MAR02084 | 4-hydroxyestrone-2-S-glutathione <-> estrone-3,4-quinone + GSH | mitochondria | 2.5.1.18 | MGST1 or GSTO2 or GSTP1 or MGST2 or GSTT2 or GSTZ1 or GSTT2B or GSTM1 or GSTM5 or GSTM3 or MGST3 or GSTO1 or HPGDS or GSTM4 or GSTA4 or GSTA3 or GSTA5 or GSTK1 or GSTM2 or GSTA1 or GSTA2 | 9380738, 12119004, 12119004, 12119004, 9380738, 12119004, 9380738, 9380738
MAR02096 | 17beta-estradiol-3,4-quinone + GSH <-> 4-hydroxy-17beta-estradiol-2-S-glutathione | mitochondria | 2.5.1.18 | MGST1 or GSTO2 or GSTP1 or MGST2 or GSTT2 or GSTZ1 or GSTT2B or GSTM1 or GSTM5 or GSTM3 or MGST3 or GSTO1 or HPGDS or GSTM4 or GSTA4 or GSTA3 or GSTA5 or GSTK1 or GSTM2 or GSTA1 or GSTA2 | 12119004, 9380738, 9380738, 12119004, 9380738, 12119004, 9380738, 12119004
MAR02107 | 17beta-estradiol-2,3-quinone + GSH <-> 2-hydroxy-17beta-estradiol-4-S-glutathione | mitochondria | 2.5.1.18 | MGST1 or GSTO2 or GSTP1 or MGST2 or GSTT2 or GSTZ1 or GSTT2B or GSTM1 or GSTM5 or GSTM3 or MGST3 or GSTO1 or HPGDS or GSTM4 or GSTA4 or GSTA3 or GSTA5 or GSTK1 or GSTM2 or GSTA1 or GSTA2 | 9705753
MAR02111 | 17beta-estradiol-2,3-quinone + GSH <-> 2-hydroxy-17beta-estradiol-1-S-glutathione | mitochondria | 2.5.1.18 | MGST1 or GSTO2 or GSTP1 or MGST2 or GSTT2 or GSTZ1 or GSTT2B or GSTM1 or GSTM5 or GSTM3 or MGST3 or GSTO1 or HPGDS or GSTM4 or GSTA4 or GSTA3 or GSTA5 or GSTK1 or GSTM2 or GSTA1 or GSTA2 | 9380738
MAR02070 | 2-hydroxyestrone-1-S-glutathione <-> estrone-2,3-quinone + GSH | endoplasmic reticulum | 2.5.1.18 | MGST1 or GSTO2 or GSTP1 or MGST2 or GSTT2 or GSTZ1 or GSTT2B or GSTM1 or GSTM5 or GSTM3 or MGST3 or GSTO1 or HPGDS or GSTM4 or GSTA4 or GSTA3 or GSTA5 or GSTK1 or GSTM2 or GSTA1 or GSTA2 | 9380738, 12119004, 12119004, 12119004, 12119004, 9380738, 9380738, 9380738
MAR02074 | 2-hydroxyestrone-4-S-glutathione <-> estrone-2,3-quinone + GSH | endoplasmic reticulum | 2.5.1.18 | MGST1 or GSTO2 or GSTP1 or MGST2 or GSTT2 or GSTZ1 or GSTT2B or GSTM1 or GSTM5 or GSTM3 or MGST3 or GSTO1 or HPGDS or GSTM4 or GSTA4 or GSTA3 or GSTA5 or GSTK1 or GSTM2 or GSTA1 or GSTA2 | 9380738
MAR02085 | 4-hydroxyestrone-2-S-glutathione <-> estrone-3,4-quinone + GSH | endoplasmic reticulum | 2.5.1.18 | MGST1 or GSTO2 or GSTP1 or MGST2 or GSTT2 or GSTZ1 or GSTT2B or GSTM1 or GSTM5 or GSTM3 or MGST3 or GSTO1 or HPGDS or GSTM4 or GSTA4 or GSTA3 or GSTA5 or GSTK1 or GSTM2 or GSTA1 or GSTA2 | 9380738, 12119004, 12119004, 12119004, 9380738, 12119004, 9380738, 9380738
MAR02097 | 17beta-estradiol-3,4-quinone + GSH <-> 4-hydroxy-17beta-estradiol-2-S-glutathione | endoplasmic reticulum | 2.5.1.18 | MGST1 or GSTO2 or GSTP1 or MGST2 or GSTT2 or GSTZ1 or GSTT2B or GSTM1 or GSTM5 or GSTM3 or MGST3 or GSTO1 or HPGDS or GSTM4 or GSTA4 or GSTA3 or GSTA5 or GSTK1 or GSTM2 or GSTA1 or GSTA2 | 12119004, 9380738, 9380738, 12119004, 9380738, 12119004, 9380738, 12119004
MAR02108 | 17beta-estradiol-2,3-quinone + GSH <-> 2-hydroxy-17beta-estradiol-4-S-glutathione | endoplasmic reticulum | 2.5.1.18 | MGST1 or GSTO2 or GSTP1 or MGST2 or GSTT2 or GSTZ1 or GSTT2B or GSTM1 or GSTM5 or GSTM3 or MGST3 or GSTO1 or HPGDS or GSTM4 or GSTA4 or GSTA3 or GSTA5 or GSTK1 or GSTM2 or GSTA1 or GSTA2 | 9705753
MAR02112 | 17beta-estradiol-2,3-quinone + GSH <-> 2-hydroxy-17beta-estradiol-1-S-glutathione | endoplasmic reticulum | 2.5.1.18 | MGST1 or GSTO2 or GSTP1 or MGST2 or GSTT2 or GSTZ1 or GSTT2B or GSTM1 or GSTM5 or GSTM3 or MGST3 or GSTO1 or HPGDS or GSTM4 or GSTA4 or GSTA3 or GSTA5 or GSTK1 or GSTM2 or GSTA1 or GSTA2 | 9380738
MAR02071 | 2-hydroxyestrone-1-S-glutathione <-> estrone-2,3-quinone + GSH | peroxisome | 2.5.1.18 | MGST1 or GSTO2 or GSTP1 or MGST2 or GSTT2 or GSTZ1 or GSTT2B or GSTM1 or GSTM5 or GSTM3 or MGST3 or GSTO1 or HPGDS or GSTM4 or GSTA4 or GSTA3 or GSTA5 or GSTK1 or GSTM2 or GSTA1 or GSTA2 | 9380738, 12119004, 12119004, 12119004, 12119004, 9380738, 9380738, 9380738
MAR02075 | 2-hydroxyestrone-4-S-glutathione <-> estrone-2,3-quinone + GSH | peroxisome | 2.5.1.18 | MGST1 or GSTO2 or GSTP1 or MGST2 or GSTT2 or GSTZ1 or GSTT2B or GSTM1 or GSTM5 or GSTM3 or MGST3 or GSTO1 or HPGDS or GSTM4 or GSTA4 or GSTA3 or GSTA5 or GSTK1 or GSTM2 or GSTA1 or GSTA2 | 9380738
MAR02086 | 4-hydroxyestrone-2-S-glutathione <-> estrone-3,4-quinone + GSH | peroxisome | 2.5.1.18 | MGST1 or GSTO2 or GSTP1 or MGST2 or GSTT2 or GSTZ1 or GSTT2B or GSTM1 or GSTM5 or GSTM3 or MGST3 or GSTO1 or HPGDS or GSTM4 or GSTA4 or GSTA3 or GSTA5 or GSTK1 or GSTM2 or GSTA1 or GSTA2 | 9380738, 12119004, 12119004, 12119004, 9380738, 12119004, 9380738, 9380738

• [Task item] Take the entries above and return all of them exactly.

• [Answer area]
MAR02084 | 4-hydroxyestrone-2-S-glutathione <-> estrone-3,4-quinone + GSH | mitochondria | 2.5.1.18 | MGST1 or GSTO2 or GSTP1 or MGST2 or GSTT2 or GSTZ1 or GSTT2B or GSTM1 or GSTM5 or GSTM3 or MGST3 or GSTO1 or HPGDS or GSTM4 or GSTA4 or GSTA3 or GSTA5 or GSTK1 or GSTM2 or GSTA1 or GSTA2 | 9380738, 12119004, 12119004, 12119004, 9380738, 12119004, 9380738, 9380738
MAR02096 | 17beta-estradiol-3,4-quinone + GSH <-> 4-hydroxy-17beta-estradiol-2-S-glutathione | mitochondria | 2.5.1.18 | MGST1 or GSTO2 or GSTP1 or MGST2 or GSTT2 or GSTZ1 or GSTT2B or GSTM1 or GSTM5 or GSTM3 or MGST3 or GSTO1 or HPGDS or GSTM4 or GSTA4 or GSTA3 or GSTA5 or GSTK1 or GSTM2 or GSTA1 or GSTA2 | 12119004, 9380738, 9380738, 12119004, 9380738, 12119004, 9380738, 12119004
MAR02107 | 17beta-estradiol-2,3-quinone + GSH <-> 2-hydroxy-17beta-estradiol-4-S-glutathione | mitochondria | 2.5.1.18 | MGST1 or GSTO2 or GSTP1 or MGST2 or GSTT2 or GSTZ1 or GSTT2B or GSTM1 or GSTM5 or GSTM3 or MGST3 or GSTO1 or HPGDS or GSTM4 or GSTA4 or GSTA3 or GSTA5 or GSTK1 or GSTM2 or GSTA1 or GSTA2 | 9705753
MAR02111 | 17beta-estradiol-2,3-quinone + GSH <-> 2-hydroxy-17beta-estradiol-1-S-glutathione | mitochondria | 2.5.1.18 | MGST1 or GSTO2 or GSTP1 or MGST2 or GSTT2 or GSTZ1 or GSTT2B or GSTM1 or GSTM5 or GSTM3 or MGST3 or GSTO1 or HPGDS or GSTM4 or GSTA4 or GSTA3 or GSTA5 or GSTK1 or GSTM2 or GSTA1 or GSTA2 | 9380738
MAR02070 | 2-hydroxyestrone-1-S-glutathione <-> estrone-2,3-quinone + GSH | endoplasmic reticulum | 2.5.1.18 | MGST1 or GSTO2 or GSTP1 or MGST2 or GSTT2 or GSTZ1 or GSTT2B or GSTM1 or GSTM5 or GSTM3 or MGST3 or GSTO1 or HPGDS or GSTM4 or GSTA4 or GSTA3 or GSTA5 or GSTK1 or GSTM2 or GSTA1 or GSTA2 | 9380738, 12119004, 12119004, 12119004, 12119004, 9380738, 9380738, 9380738
MAR02074 | 2-hydroxyestrone-4-S-glutathione <-> estrone-2,3-quinone + GSH | endoplasmic reticulum | 2.5.1.18 | MGST1 or GSTO2 or GSTP1 or MGST2 or GSTT2 or GSTZ1 or GSTT2B or GSTM1 or GSTM5 or GSTM3 or MGST3 or GSTO1 or HPGDS or GSTM4 or GSTA4 or GSTA3 or GSTA5 or GSTK1 or GSTM2 or GSTA1 or GSTA2 | 9380738
MAR02085 | 4-hydroxyestrone-2-S-glutathione <-> estrone-3,4-quinone + GSH | endoplasmic reticulum | 2.5.1.18 | MGST1 or GSTO2 or GSTP1 or MGST2 or GSTT2 or GSTZ1 or GSTT2B or GSTM1 or GSTM5 or GSTM3 or MGST3 or GSTO1 or HPGDS or GSTM4 or GSTA4 or GSTA3 or GSTA5 or GSTK1 or GSTM2 or GSTA1 or GSTA2 | 9380738, 12119004, 12119004, 12119004, 9380738, 12119004, 9380738, 9380738
MAR02097 | 17beta-estradiol-3,4-quinone + GSH <-> 4-hydroxy-17beta-estradiol-2-S-glutathione | endoplasmic reticulum | 2.5.1.18 | MGST1 or GSTO2 or GSTP1 or MGST2 or GSTT2 or GSTZ1 or GSTT2B or GSTM1 or GSTM5 or GSTM3 or MGST3 or GSTO1 or HPGDS or GSTM4 or GSTA4 or GSTA3 or GSTA5 or GSTK1 or GSTM2 or GSTA1 or GSTA2 | 12119004, 9380738, 9380738, 12119004, 9380738, 12119004, 9380738, 12119004
MAR02108 | 17beta-estradiol-2,3-quinone + GSH <-> 2-hydroxy-17beta-estradiol-4-S-glutathione | endoplasmic reticulum | 2.5.1.18 | MGST1 or GSTO2 or GSTP1 or MGST2 or GSTT2 or GSTZ1 or GSTT2B or GSTM1 or GSTM5 or GSTM3 or MGST3 or GSTO1 or HPGDS or GSTM4 or GSTA4 or GSTA3 or GSTA5 or GSTK1 or GSTM2 or GSTA1 or GSTA2 | 9705753
MAR02112 | 17beta-estradiol-2,3-quinone + GSH <-> 2-hydroxy-17beta-estradiol-1-S-glutathione | endoplasmic reticulum | 2.5.1.18 | MGST1 or GSTO2 or GSTP1 or MGST2 or GSTT2 or GSTZ1 or GSTT2B or GSTM1 or GSTM5 or GSTM3 or MGST3 or GSTO1 or HPGDS or GSTM4 or GSTA4 or GSTA3 or GSTA5 or GSTK1 or GSTM2 or GSTA1 or GSTA2 | 9380738
MAR02071 | 2-hydroxyestrone-1-S-glutathione <-> estrone-2,3-quinone + GSH | peroxisome | 2.5.1.18 | MGST1 or GSTO2 or GSTP1 or MGST2 or GSTT2 or GSTZ1 or GSTT2B or GSTM1 or GSTM5 or GSTM3 or MGST3 or GSTO1 or HPGDS or GSTM4 or GSTA4 or GSTA3 or GSTA5 or GSTK1 or GSTM2 or GSTA1 or GSTA2 | 9380738, 12119004, 12119004, 12119004, 12119004, 9380738, 9380738, 9380738
MAR02075 | 2-hydroxyestrone-4-S-glutathione <-> estrone-2,3-quinone + GSH | peroxisome | 2.5.1.18 | MGST1 or GSTO2 or GSTP1 or MGST2 or GSTT2 or GSTZ1 or GSTT2B or GSTM1 or GSTM5 or GSTM3 or MGST3 or GSTO1 or HPGDS or GSTM4 or GSTA4 or GSTA3 or GSTA5 or GSTK1 or GSTM2 or GSTA1 or GSTA2 | 9380738
MAR02086 | 4-hydroxyestrone-2-S-glutathione <-> estrone-3,4-quinone + GSH | peroxisome | 2.5.1.18 | MGST1 or GSTO2 or GSTP1 or MGST2 or GSTT2 or GSTZ1 or GSTT2B or GSTM1 or GSTM5 or GSTM3 or MGST3 or GSTO1 or HPGDS or GSTM4 or GSTA4 or GSTA3 or GSTA5 or GSTK1 or GSTM2 or GSTA1 or GSTA2 | 9380738, 12119004, 12119004, 12119004, 9380738, 12119004, 9380738, 9380738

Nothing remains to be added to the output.